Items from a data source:
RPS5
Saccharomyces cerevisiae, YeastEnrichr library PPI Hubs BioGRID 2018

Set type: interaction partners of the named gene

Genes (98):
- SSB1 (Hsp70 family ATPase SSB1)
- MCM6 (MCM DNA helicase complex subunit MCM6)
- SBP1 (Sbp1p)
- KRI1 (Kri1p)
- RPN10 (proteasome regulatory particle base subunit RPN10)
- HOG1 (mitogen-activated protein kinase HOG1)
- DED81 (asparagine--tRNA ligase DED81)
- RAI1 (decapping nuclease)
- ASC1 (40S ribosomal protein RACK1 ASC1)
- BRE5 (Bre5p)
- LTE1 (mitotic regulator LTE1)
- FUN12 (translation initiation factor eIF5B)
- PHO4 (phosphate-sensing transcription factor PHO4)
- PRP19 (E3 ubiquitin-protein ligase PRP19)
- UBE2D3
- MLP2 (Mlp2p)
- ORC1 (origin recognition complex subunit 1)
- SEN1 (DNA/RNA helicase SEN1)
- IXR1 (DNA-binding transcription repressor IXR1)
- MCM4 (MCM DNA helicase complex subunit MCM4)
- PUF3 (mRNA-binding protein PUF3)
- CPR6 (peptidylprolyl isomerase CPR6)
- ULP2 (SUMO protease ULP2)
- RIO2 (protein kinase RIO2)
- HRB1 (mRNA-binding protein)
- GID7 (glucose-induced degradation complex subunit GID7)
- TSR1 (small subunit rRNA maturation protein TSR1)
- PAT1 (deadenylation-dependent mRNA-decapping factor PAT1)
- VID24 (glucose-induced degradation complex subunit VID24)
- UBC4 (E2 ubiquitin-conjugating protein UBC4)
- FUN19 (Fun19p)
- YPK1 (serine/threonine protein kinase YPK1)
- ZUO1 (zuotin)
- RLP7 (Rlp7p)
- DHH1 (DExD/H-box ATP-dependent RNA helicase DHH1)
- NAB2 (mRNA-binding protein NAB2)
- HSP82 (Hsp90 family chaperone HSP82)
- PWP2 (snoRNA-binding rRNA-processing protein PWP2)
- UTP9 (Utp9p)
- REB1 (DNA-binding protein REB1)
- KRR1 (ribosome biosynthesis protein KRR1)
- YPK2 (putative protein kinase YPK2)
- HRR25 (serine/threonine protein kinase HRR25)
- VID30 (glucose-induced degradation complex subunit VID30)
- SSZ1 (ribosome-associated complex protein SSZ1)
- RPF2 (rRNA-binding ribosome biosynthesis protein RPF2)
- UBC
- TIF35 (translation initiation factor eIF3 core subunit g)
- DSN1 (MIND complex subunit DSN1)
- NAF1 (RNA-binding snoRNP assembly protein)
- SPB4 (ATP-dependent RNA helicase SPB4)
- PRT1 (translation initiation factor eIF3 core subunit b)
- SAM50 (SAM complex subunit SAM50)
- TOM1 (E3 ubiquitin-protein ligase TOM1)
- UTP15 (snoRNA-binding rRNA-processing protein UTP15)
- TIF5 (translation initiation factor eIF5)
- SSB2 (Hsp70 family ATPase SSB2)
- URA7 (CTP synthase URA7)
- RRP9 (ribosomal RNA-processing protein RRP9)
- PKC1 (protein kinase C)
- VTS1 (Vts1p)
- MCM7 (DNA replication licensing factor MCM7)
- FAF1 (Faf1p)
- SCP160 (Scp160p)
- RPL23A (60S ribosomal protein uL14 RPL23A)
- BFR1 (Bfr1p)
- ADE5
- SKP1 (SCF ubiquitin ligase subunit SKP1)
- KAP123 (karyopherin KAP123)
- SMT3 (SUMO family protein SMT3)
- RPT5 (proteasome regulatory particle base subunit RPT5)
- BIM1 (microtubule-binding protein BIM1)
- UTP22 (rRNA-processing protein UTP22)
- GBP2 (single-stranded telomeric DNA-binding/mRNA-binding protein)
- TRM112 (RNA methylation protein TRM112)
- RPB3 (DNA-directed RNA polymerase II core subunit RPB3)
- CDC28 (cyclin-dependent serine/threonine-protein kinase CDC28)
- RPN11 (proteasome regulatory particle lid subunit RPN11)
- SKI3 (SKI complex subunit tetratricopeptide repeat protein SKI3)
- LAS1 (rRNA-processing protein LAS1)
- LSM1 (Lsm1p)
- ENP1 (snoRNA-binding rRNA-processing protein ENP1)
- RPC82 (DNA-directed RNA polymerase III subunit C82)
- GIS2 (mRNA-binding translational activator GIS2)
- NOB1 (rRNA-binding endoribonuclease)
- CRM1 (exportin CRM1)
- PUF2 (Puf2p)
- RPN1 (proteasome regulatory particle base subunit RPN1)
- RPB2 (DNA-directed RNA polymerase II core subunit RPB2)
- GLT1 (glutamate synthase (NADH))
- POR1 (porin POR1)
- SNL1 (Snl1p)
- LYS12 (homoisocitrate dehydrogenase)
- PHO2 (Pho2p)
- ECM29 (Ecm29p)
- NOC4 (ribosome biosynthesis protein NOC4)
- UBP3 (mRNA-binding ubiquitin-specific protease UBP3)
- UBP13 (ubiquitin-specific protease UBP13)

Exercise requirements: Please repeat all the records above exactly as they appear.

Answer to this task:
RPS5
Saccharomyces cerevisiae, YeastEnrichr library PPI Hubs BioGRID 2018

Set type: interaction partners of the named gene

Genes (98):
- SSB1 (Hsp70 family ATPase SSB1)
- MCM6 (MCM DNA helicase complex subunit MCM6)
- SBP1 (Sbp1p)
- KRI1 (Kri1p)
- RPN10 (proteasome regulatory particle base subunit RPN10)
- HOG1 (mitogen-activated protein kinase HOG1)
- DED81 (asparagine--tRNA ligase DED81)
- RAI1 (decapping nuclease)
- ASC1 (40S ribosomal protein RACK1 ASC1)
- BRE5 (Bre5p)
- LTE1 (mitotic regulator LTE1)
- FUN12 (translation initiation factor eIF5B)
- PHO4 (phosphate-sensing transcription factor PHO4)
- PRP19 (E3 ubiquitin-protein ligase PRP19)
- UBE2D3
- MLP2 (Mlp2p)
- ORC1 (origin recognition complex subunit 1)
- SEN1 (DNA/RNA helicase SEN1)
- IXR1 (DNA-binding transcription repressor IXR1)
- MCM4 (MCM DNA helicase complex subunit MCM4)
- PUF3 (mRNA-binding protein PUF3)
- CPR6 (peptidylprolyl isomerase CPR6)
- ULP2 (SUMO protease ULP2)
- RIO2 (protein kinase RIO2)
- HRB1 (mRNA-binding protein)
- GID7 (glucose-induced degradation complex subunit GID7)
- TSR1 (small subunit rRNA maturation protein TSR1)
- PAT1 (deadenylation-dependent mRNA-decapping factor PAT1)
- VID24 (glucose-induced degradation complex subunit VID24)
- UBC4 (E2 ubiquitin-conjugating protein UBC4)
- FUN19 (Fun19p)
- YPK1 (serine/threonine protein kinase YPK1)
- ZUO1 (zuotin)
- RLP7 (Rlp7p)
- DHH1 (DExD/H-box ATP-dependent RNA helicase DHH1)
- NAB2 (mRNA-binding protein NAB2)
- HSP82 (Hsp90 family chaperone HSP82)
- PWP2 (snoRNA-binding rRNA-processing protein PWP2)
- UTP9 (Utp9p)
- REB1 (DNA-binding protein REB1)
- KRR1 (ribosome biosynthesis protein KRR1)
- YPK2 (putative protein kinase YPK2)
- HRR25 (serine/threonine protein kinase HRR25)
- VID30 (glucose-induced degradation complex subunit VID30)
- SSZ1 (ribosome-associated complex protein SSZ1)
- RPF2 (rRNA-binding ribosome biosynthesis protein RPF2)
- UBC
- TIF35 (translation initiation factor eIF3 core subunit g)
- DSN1 (MIND complex subunit DSN1)
- NAF1 (RNA-binding snoRNP assembly protein)
- SPB4 (ATP-dependent RNA helicase SPB4)
- PRT1 (translation initiation factor eIF3 core subunit b)
- SAM50 (SAM complex subunit SAM50)
- TOM1 (E3 ubiquitin-protein ligase TOM1)
- UTP15 (snoRNA-binding rRNA-processing protein UTP15)
- TIF5 (translation initiation factor eIF5)
- SSB2 (Hsp70 family ATPase SSB2)
- URA7 (CTP synthase URA7)
- RRP9 (ribosomal RNA-processing protein RRP9)
- PKC1 (protein kinase C)
- VTS1 (Vts1p)
- MCM7 (DNA replication licensing factor MCM7)
- FAF1 (Faf1p)
- SCP160 (Scp160p)
- RPL23A (60S ribosomal protein uL14 RPL23A)
- BFR1 (Bfr1p)
- ADE5
- SKP1 (SCF ubiquitin ligase subunit SKP1)
- KAP123 (karyopherin KAP123)
- SMT3 (SUMO family protein SMT3)
- RPT5 (proteasome regulatory particle base subunit RPT5)
- BIM1 (microtubule-binding protein BIM1)
- UTP22 (rRNA-processing protein UTP22)
- GBP2 (single-stranded telomeric DNA-binding/mRNA-binding protein)
- TRM112 (RNA methylation protein TRM112)
- RPB3 (DNA-directed RNA polymerase II core subunit RPB3)
- CDC28 (cyclin-dependent serine/threonine-protein kinase CDC28)
- RPN11 (proteasome regulatory particle lid subunit RPN11)
- SKI3 (SKI complex subunit tetratricopeptide repeat protein SKI3)
- LAS1 (rRNA-processing protein LAS1)
- LSM1 (Lsm1p)
- ENP1 (snoRNA-binding rRNA-processing protein ENP1)
- RPC82 (DNA-directed RNA polymerase III subunit C82)
- GIS2 (mRNA-binding translational activator GIS2)
- NOB1 (rRNA-binding endoribonuclease)
- CRM1 (exportin CRM1)
- PUF2 (Puf2p)
- RPN1 (proteasome regulatory particle base subunit RPN1)
- RPB2 (DNA-directed RNA polymerase II core subunit RPB2)
- GLT1 (glutamate synthase (NADH))
- POR1 (porin POR1)
- SNL1 (Snl1p)
- LYS12 (homoisocitrate dehydrogenase)
- PHO2 (Pho2p)
- ECM29 (Ecm29p)
- NOC4 (ribosome biosynthesis protein NOC4)
- UBP3 (mRNA-binding ubiquitin-specific protease UBP3)
- UBP13 (ubiquitin-specific protease UBP13)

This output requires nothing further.